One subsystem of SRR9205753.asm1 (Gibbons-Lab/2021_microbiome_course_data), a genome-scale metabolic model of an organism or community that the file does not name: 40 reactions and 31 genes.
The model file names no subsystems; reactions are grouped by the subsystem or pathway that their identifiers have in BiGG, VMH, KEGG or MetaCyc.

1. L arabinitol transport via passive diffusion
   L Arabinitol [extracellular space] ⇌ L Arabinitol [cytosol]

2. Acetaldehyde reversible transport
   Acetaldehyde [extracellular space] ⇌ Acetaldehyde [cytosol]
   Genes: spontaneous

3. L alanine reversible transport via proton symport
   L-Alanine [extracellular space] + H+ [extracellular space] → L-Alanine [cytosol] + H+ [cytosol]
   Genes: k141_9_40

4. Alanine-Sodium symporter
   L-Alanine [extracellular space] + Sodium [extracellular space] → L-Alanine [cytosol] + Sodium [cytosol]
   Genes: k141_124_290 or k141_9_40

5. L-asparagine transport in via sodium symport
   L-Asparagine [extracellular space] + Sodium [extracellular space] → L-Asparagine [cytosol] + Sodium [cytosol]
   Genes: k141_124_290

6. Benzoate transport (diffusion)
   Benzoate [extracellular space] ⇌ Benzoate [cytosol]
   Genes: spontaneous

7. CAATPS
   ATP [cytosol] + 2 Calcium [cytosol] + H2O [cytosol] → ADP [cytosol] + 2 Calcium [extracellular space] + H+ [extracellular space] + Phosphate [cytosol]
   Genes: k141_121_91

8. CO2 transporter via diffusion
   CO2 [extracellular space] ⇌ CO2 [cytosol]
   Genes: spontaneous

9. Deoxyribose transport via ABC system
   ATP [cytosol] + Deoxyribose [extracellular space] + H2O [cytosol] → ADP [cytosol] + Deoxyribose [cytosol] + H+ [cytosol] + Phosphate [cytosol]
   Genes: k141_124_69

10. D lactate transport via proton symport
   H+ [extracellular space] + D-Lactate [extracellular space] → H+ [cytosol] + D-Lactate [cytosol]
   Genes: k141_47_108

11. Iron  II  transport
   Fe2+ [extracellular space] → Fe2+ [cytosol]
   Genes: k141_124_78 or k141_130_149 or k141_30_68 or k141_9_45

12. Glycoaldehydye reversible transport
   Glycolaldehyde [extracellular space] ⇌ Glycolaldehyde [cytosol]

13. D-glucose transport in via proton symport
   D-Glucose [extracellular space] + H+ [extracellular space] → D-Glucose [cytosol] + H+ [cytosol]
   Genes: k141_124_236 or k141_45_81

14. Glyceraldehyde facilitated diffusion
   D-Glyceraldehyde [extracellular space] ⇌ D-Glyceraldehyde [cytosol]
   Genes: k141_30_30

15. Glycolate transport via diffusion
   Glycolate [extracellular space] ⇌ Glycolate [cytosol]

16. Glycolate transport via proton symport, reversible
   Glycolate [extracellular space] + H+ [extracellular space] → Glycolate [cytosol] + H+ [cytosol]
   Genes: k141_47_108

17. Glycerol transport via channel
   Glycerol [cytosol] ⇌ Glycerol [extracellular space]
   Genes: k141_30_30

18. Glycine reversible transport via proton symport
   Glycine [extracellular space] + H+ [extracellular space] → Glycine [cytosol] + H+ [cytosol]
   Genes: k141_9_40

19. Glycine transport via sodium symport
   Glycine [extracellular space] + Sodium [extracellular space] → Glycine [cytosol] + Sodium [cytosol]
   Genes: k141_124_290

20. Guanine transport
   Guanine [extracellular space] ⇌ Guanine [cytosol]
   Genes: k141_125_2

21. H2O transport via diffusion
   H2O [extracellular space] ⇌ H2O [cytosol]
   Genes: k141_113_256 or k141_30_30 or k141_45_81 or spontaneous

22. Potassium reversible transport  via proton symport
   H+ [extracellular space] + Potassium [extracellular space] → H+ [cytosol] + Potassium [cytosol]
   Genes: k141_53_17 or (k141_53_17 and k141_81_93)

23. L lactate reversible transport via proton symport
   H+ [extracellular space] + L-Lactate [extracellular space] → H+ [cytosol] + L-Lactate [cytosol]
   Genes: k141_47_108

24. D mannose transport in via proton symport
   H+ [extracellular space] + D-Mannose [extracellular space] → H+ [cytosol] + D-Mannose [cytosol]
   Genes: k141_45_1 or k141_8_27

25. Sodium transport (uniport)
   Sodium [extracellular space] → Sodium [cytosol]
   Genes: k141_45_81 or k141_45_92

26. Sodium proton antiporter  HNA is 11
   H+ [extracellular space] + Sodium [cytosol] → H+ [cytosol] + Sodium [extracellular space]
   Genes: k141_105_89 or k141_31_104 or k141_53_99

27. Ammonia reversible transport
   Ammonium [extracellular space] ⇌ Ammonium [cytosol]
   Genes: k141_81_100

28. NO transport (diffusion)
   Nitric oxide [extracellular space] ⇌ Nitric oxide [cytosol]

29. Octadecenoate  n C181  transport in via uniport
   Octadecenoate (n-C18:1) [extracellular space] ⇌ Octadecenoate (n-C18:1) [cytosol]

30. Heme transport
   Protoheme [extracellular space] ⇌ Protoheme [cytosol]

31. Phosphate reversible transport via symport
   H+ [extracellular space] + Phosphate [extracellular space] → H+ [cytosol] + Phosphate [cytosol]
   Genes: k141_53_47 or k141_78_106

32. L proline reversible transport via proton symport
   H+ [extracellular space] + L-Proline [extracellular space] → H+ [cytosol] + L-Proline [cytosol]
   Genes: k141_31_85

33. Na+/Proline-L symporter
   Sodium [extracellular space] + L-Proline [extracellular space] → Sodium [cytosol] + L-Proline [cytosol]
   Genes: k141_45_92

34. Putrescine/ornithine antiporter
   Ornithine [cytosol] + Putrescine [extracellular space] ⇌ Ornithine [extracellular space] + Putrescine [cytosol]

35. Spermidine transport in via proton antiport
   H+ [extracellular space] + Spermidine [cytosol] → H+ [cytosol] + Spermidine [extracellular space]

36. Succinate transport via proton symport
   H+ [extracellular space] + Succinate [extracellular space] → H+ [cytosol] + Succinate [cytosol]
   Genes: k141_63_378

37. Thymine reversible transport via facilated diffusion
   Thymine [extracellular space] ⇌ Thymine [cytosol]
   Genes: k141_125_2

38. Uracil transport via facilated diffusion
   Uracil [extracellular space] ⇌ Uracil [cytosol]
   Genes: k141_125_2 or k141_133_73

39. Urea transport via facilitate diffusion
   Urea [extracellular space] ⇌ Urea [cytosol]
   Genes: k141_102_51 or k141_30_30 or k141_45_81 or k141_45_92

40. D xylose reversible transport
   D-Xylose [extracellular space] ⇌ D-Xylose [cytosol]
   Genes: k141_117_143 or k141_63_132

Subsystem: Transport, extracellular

---

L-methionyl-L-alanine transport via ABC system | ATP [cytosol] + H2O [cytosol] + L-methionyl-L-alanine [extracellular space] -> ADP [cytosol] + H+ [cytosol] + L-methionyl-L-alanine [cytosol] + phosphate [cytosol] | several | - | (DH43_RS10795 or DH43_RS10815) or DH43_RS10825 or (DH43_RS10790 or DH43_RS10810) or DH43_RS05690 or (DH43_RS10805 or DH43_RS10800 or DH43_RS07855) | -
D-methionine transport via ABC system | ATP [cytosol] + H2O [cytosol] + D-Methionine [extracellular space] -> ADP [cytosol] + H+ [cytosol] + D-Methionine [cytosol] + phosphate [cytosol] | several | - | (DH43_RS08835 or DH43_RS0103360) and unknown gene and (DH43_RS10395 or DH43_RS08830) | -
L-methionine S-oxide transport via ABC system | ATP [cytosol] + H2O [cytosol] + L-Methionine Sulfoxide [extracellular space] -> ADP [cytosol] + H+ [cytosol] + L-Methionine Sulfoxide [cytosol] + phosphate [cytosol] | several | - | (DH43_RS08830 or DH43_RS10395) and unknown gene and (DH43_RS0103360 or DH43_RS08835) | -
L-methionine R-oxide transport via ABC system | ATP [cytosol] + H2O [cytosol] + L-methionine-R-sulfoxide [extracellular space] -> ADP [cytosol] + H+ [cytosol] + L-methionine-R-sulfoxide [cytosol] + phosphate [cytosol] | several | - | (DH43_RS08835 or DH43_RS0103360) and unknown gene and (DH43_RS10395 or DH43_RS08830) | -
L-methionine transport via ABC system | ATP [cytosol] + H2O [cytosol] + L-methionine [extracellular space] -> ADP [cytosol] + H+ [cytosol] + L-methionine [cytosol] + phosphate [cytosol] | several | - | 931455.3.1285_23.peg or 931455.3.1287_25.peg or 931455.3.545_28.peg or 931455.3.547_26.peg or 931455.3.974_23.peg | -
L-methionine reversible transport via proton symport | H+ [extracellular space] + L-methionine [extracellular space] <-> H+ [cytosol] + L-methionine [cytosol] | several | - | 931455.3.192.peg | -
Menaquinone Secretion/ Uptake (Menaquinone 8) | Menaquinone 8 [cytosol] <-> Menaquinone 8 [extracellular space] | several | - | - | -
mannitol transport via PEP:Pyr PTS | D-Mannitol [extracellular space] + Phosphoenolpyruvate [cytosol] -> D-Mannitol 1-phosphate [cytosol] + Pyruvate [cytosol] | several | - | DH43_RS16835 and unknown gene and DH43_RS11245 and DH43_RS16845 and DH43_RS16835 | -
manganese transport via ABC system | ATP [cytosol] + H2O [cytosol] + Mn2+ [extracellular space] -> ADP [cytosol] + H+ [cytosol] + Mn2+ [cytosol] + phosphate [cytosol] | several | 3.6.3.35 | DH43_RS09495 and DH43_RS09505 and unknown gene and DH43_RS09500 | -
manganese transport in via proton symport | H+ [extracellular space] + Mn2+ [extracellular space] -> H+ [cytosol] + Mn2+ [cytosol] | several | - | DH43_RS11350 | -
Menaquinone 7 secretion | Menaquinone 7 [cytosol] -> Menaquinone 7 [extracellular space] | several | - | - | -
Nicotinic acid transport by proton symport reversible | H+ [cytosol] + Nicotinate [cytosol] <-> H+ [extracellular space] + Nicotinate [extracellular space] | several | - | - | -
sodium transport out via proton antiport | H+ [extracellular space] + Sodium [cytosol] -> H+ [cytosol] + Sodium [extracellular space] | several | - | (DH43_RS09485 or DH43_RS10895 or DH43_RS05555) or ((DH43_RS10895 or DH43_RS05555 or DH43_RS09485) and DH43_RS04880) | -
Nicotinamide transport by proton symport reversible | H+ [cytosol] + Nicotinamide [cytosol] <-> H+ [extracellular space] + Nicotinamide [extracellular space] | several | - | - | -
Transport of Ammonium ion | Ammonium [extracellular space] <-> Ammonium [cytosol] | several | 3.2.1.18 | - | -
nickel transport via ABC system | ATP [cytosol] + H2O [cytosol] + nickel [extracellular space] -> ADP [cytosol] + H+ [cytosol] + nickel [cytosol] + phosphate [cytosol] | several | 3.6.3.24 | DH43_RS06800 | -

--

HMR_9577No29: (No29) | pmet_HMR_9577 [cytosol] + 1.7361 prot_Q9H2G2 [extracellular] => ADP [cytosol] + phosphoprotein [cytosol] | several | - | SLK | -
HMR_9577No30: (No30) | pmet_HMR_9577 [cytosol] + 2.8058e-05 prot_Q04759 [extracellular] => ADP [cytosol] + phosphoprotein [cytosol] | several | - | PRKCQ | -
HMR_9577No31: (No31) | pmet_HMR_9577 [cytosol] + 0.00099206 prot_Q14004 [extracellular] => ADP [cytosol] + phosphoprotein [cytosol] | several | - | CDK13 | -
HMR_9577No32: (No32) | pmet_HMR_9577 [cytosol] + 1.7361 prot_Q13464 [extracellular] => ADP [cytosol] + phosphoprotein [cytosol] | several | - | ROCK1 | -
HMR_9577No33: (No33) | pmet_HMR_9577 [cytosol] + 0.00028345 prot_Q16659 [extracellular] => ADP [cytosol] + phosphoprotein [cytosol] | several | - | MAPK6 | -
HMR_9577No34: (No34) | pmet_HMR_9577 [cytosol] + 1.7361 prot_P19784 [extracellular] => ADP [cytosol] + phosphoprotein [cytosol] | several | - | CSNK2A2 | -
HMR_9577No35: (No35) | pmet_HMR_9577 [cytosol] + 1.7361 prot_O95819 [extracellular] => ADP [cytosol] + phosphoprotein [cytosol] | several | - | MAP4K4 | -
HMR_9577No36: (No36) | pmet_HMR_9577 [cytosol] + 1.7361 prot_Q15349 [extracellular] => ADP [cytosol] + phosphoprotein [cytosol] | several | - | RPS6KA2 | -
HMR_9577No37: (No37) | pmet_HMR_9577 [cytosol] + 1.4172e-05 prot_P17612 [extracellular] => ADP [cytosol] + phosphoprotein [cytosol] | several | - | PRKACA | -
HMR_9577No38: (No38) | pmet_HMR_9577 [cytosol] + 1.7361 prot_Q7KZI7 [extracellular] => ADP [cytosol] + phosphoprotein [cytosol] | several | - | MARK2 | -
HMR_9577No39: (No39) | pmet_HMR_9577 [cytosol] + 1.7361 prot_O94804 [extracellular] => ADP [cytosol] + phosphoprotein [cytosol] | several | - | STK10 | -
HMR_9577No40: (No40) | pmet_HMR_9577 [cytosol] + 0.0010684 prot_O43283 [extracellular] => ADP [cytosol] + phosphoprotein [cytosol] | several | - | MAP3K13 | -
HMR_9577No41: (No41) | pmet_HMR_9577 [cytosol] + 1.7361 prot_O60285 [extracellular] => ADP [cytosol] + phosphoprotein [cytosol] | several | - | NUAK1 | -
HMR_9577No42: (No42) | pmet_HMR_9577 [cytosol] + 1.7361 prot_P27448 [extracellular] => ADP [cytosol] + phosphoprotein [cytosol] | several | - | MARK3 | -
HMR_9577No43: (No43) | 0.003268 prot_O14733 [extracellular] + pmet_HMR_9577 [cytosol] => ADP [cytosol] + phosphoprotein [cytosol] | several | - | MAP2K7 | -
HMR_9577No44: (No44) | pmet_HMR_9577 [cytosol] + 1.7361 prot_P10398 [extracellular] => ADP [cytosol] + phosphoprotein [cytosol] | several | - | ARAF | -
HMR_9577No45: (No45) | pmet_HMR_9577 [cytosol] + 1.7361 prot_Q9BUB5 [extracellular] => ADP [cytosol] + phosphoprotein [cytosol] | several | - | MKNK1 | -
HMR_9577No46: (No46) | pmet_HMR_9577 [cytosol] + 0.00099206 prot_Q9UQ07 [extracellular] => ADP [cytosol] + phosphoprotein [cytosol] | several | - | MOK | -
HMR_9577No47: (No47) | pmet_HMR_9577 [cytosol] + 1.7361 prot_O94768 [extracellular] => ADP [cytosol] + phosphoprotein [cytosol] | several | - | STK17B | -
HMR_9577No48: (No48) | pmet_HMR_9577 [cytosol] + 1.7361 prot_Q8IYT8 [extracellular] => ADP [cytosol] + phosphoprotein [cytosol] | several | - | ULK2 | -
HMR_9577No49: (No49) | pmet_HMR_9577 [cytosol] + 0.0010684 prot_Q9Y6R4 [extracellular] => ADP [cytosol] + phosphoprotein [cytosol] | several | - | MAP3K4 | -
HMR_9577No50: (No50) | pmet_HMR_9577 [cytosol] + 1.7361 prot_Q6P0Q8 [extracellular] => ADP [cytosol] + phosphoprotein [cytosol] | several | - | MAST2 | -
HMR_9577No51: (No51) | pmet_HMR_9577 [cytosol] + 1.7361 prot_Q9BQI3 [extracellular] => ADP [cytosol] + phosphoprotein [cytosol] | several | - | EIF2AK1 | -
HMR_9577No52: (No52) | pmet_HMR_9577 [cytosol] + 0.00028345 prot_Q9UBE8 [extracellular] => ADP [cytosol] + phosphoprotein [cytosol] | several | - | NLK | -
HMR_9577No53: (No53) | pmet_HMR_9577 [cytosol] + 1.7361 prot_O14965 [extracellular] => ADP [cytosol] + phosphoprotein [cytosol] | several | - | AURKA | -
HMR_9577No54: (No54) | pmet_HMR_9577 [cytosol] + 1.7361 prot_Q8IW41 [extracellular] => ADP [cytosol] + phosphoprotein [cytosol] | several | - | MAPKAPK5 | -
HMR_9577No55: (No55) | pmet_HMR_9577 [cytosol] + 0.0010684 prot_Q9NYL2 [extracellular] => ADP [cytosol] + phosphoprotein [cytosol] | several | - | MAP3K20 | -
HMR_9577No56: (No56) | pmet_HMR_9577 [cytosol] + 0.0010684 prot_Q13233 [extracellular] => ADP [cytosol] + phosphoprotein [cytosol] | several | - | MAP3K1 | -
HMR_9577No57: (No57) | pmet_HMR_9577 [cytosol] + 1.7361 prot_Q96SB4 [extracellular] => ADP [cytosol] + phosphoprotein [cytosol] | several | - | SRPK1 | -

** EXERCISE DIRECTIONS **
Above are the records; from them, give again exactly the lines from the one containing "Genes: k141_45_92" to the one containing "Genes: k141_117_143 or k141_63_132", both lines included, and nothing more.

** ANSWER BOX **
   Genes: k141_45_92

34. Putrescine/ornithine antiporter
   Ornithine [cytosol] + Putrescine [extracellular space] ⇌ Ornithine [extracellular space] + Putrescine [cytosol]

35. Spermidine transport in via proton antiport
   H+ [extracellular space] + Spermidine [cytosol] → H+ [cytosol] + Spermidine [extracellular space]

36. Succinate transport via proton symport
   H+ [extracellular space] + Succinate [extracellular space] → H+ [cytosol] + Succinate [cytosol]
   Genes: k141_63_378

37. Thymine reversible transport via facilated diffusion
   Thymine [extracellular space] ⇌ Thymine [cytosol]
   Genes: k141_125_2

38. Uracil transport via facilated diffusion
   Uracil [extracellular space] ⇌ Uracil [cytosol]
   Genes: k141_125_2 or k141_133_73

39. Urea transport via facilitate diffusion
   Urea [extracellular space] ⇌ Urea [cytosol]
   Genes: k141_102_51 or k141_30_30 or k141_45_81 or k141_45_92

40. D xylose reversible transport
   D-Xylose [extracellular space] ⇌ D-Xylose [cytosol]
   Genes: k141_117_143 or k141_63_132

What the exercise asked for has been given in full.